O design em games deixou de ser aquele elemento que aparece quase como um detalhe no final do desenvolvimento e passou a ocupar um papel central em tudo que envolve a experiência do jogador.

Nos últimos dez anos, a indústria de gaming mudou mais do que em décadas anteriores somadas. Novos públicos, novos modelos de negócio e uma pressão crescente por retenção transformaram a forma como os jogos são pensados, construídos e entregues. E no meio de tudo isso, o UI/UX foi deixando o banco de reservas para assumir a titularidade. 🎮

Foi exatamente sobre esse movimento que o Dr. Sanjay Gupta, reitor fundador da World University of Design, falou em uma entrevista recente ao Outlook Respawn. Com uma visão que combina educação, mercado e comportamento do jogador, ele traçou um panorama direto ao ponto: quando o design é bem feito, ele não apenas melhora a experiência, ele define o sucesso do jogo. Retenção, monetização, acessibilidade e formação de profissionais são os pilares dessa conversa. E o que fica claro desde o começo é que design não é mais uma etapa do processo, é a fundação de tudo. 🧱

A Transformação do Público Mudou as Regras do Design

O Dr. Gupta destacou um dado que coloca tudo em perspectiva: o gaming hoje alcança mais de 3 bilhões de usuários ao redor do mundo, o que representa cerca de 40% da população global. Esse número por si só já mostra que o perfil do jogador mudou radicalmente. Não estamos falando apenas de gamers dedicados que investem horas em mecânicas complexas. Estamos falando de pessoas comuns que abrem um jogo no celular enquanto esperam o ônibus, durante o intervalo do almoço ou antes de dormir.

Essa expansão massiva do público forçou os estúdios a repensar tudo. Jogos não podem mais exigir um compromisso enorme de tempo ou conhecimento prévio para serem apreciados. As sessões ficaram mais curtas, as interrupções ficaram mais frequentes e a tolerância para interfaces confusas caiu drasticamente. Segundo o Dr. Gupta, design intuitivo importa mais do que complexidade bruta. Clareza, acessibilidade e responsividade suave se tornaram fatores decisivos que determinam se alguém continua jogando ou abandona o título nos primeiros minutos.

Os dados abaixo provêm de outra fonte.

Pathway: Vancomycin resistance - Enterococcus gallinarum
KEGG pathway ega01502
Organism: Enterococcus gallinarum (Prokaryotes > Bacteria > Bacilli > Enterococcus)
Class: Human Diseases > Drug resistance: antimicrobial

Vancomycin (VCM) is a glycopeptide antibiotic agent that inhibits the synthesis of peptidolgycan in the production of bacterial cell walls. It is active in most Gram-positive bacteria and acts by binding to the D-Ala-D-Ala C-terminus of pentapeptide, thus blocking the addition of subunits to the peptidoglycan backbone. The resistance to VCM was first described among enterococci in the late 1980s in Europe. Subsequently, vancomycin-resistant enteococci (VRE) have been observed in many countries. The genes encoding resistance are carried on plasmids that can tranfer themselves from cell to cell and on tranponsons that can jump from plamids to the chromosome. Up to now, at least six resistance operon types are characterized, namely VanA, VanB, VanC, VanD, VanE and VanG. The VanA and VanB operons are detected on plasmids or in the chromosome, whereas the rest are found in the chromosome. In addition, Streptomyces, which is non-pathogenic, non-glycopeptide-producing actinomycete, also shows high-level resistance to VCM. In Streptomyces, novel genes (vanK and vanJ) are characterized with no counterparts found in the resistance clusters of pathogenic bacteria. The expression of vancomycin resistance pathway is induced by the VanS-VanR two component system, and D-Ala-D-Lac or D-Ala-D-Ser dipsipeptides are formed in place of D-Ala-D-Ala dipeptide. Thus, VCM cannot bind to pentadepsipeptide[D-Lac] or pentadepsipeptide[D-Ser]. The D-Ala-D-Lac variation shows high levels of resistance to VCM, especially in VanA type, wheras the D-Ala-D-Ser variation shows low levels of resistance. The modified pepidoglycan can interact with cross-linking enzymes (PBPs), thus cell wall is successfully formed.

## Interactions and regulation (reference wiring, genes placed by orthology)
  Key: -> activation, -| inhibition, => induced expression, =| repressed expression, --- binding, -+- dissociation, ..> indirect effect, -/- lost interaction, ... state change.
  Vancomycin is linked to AL523_09445 [vanSC]/AL523_17440 [vanSC] (relation type not given)
  AL523_09445 [vanSC]/AL523_17440 [vanSC] -> vanR/AL523_17445 [vanRC] (phosphorylation)
  vanR/AL523_17445 [vanRC] => vanXY; AL523_09465 [vanC]; AL523_11840 [vanY]; AL523_09455 [vanT]

## Genes
  AL523_09445: sensor histidine kinase [K18350; EC 2.7.13.3]
  AL523_17440: sensor histidine kinase [K18350; EC 2.7.13.3]
  vanR (AL523_09450): VanC-type vancomycin resistance DNA-binding response regulator VanR [K18349]
  AL523_17445: DNA-binding response regulator [K18349]
  AL523_02645: D-alanine--D-alanine ligase [K01921; EC 6.3.2.4]
  AL523_02625: alanine racemase [K01775; EC 5.1.1.1]
  AL523_02640: UDP-N-acetylmuramoyl-tripeptide--D-alanyl-D-alanine ligase [K01929; EC 6.3.2.10]
  AL523_09375: phospho-N-acetylmuramoyl-pentapeptide-transferase [K01000; EC 2.7.8.13]
  murG (AL523_09385): undecaprenyldiphospho-muramoylpentapeptide beta-N-acetylglucosaminyltransferase [K02563; EC 2.4.1.227]
  vanXY (AL523_09460): D,D-carboxypeptidase/D,D-dipeptidase VanXY [K18866; EC 3.4.13.22, 3.4.17.14]
  AL523_09465: D-alanine--D-serine ligase [K18856; EC 6.3.2.35]
  AL523_11840: D-alanyl-D-alanine carboxypeptidase family protein [K07260; EC 3.4.17.14]
  AL523_09455: membrane-bound serine racemase VanT [K18348; EC 5.1.1.18, 5.1.1.1]

## Modules complete in this genome
  Vancomycin resistance, D-Ala-D-Ser type (M00652)

## Related pathways
  Peptidoglycan biosynthesis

O crescimento dos jogos mobile acelerou essa transformação de forma brutal. Pessoas jogam em telas pequenas, muitas vezes com uma mão só, e podem ser interrompidas a qualquer momento por chamadas, mensagens ou compromissos do dia a dia. Se o jogo não consegue comunicar rapidamente o que o jogador precisa fazer, ele perde essa pessoa para sempre. E não existe segunda chance num mercado onde a próxima opção está a um toque de distância na loja de aplicativos.

UI/UX em Games: Muito Além da Estética

Quando a maioria das pessoas pensa em UI/UX dentro de um jogo, o primeiro pensamento costuma ser sobre menus bonitos, ícones bem desenhados ou aquela HUD que não atrapalha a visão durante uma batalha épica. Mas o Dr. Gupta foi além disso na entrevista. Para ele, a interface e a experiência do usuário em jogos digitais funcionam como uma linguagem silenciosa que guia o jogador sem que ele perceba. Cada botão, cada transição de tela, cada feedback visual ou sonoro está comunicando algo. Quando essa comunicação é feita com cuidado, o jogador simplesmente flui pelo jogo. Quando ela falha, ele trava, se frustra e, em muitos casos, abandona o título de vez.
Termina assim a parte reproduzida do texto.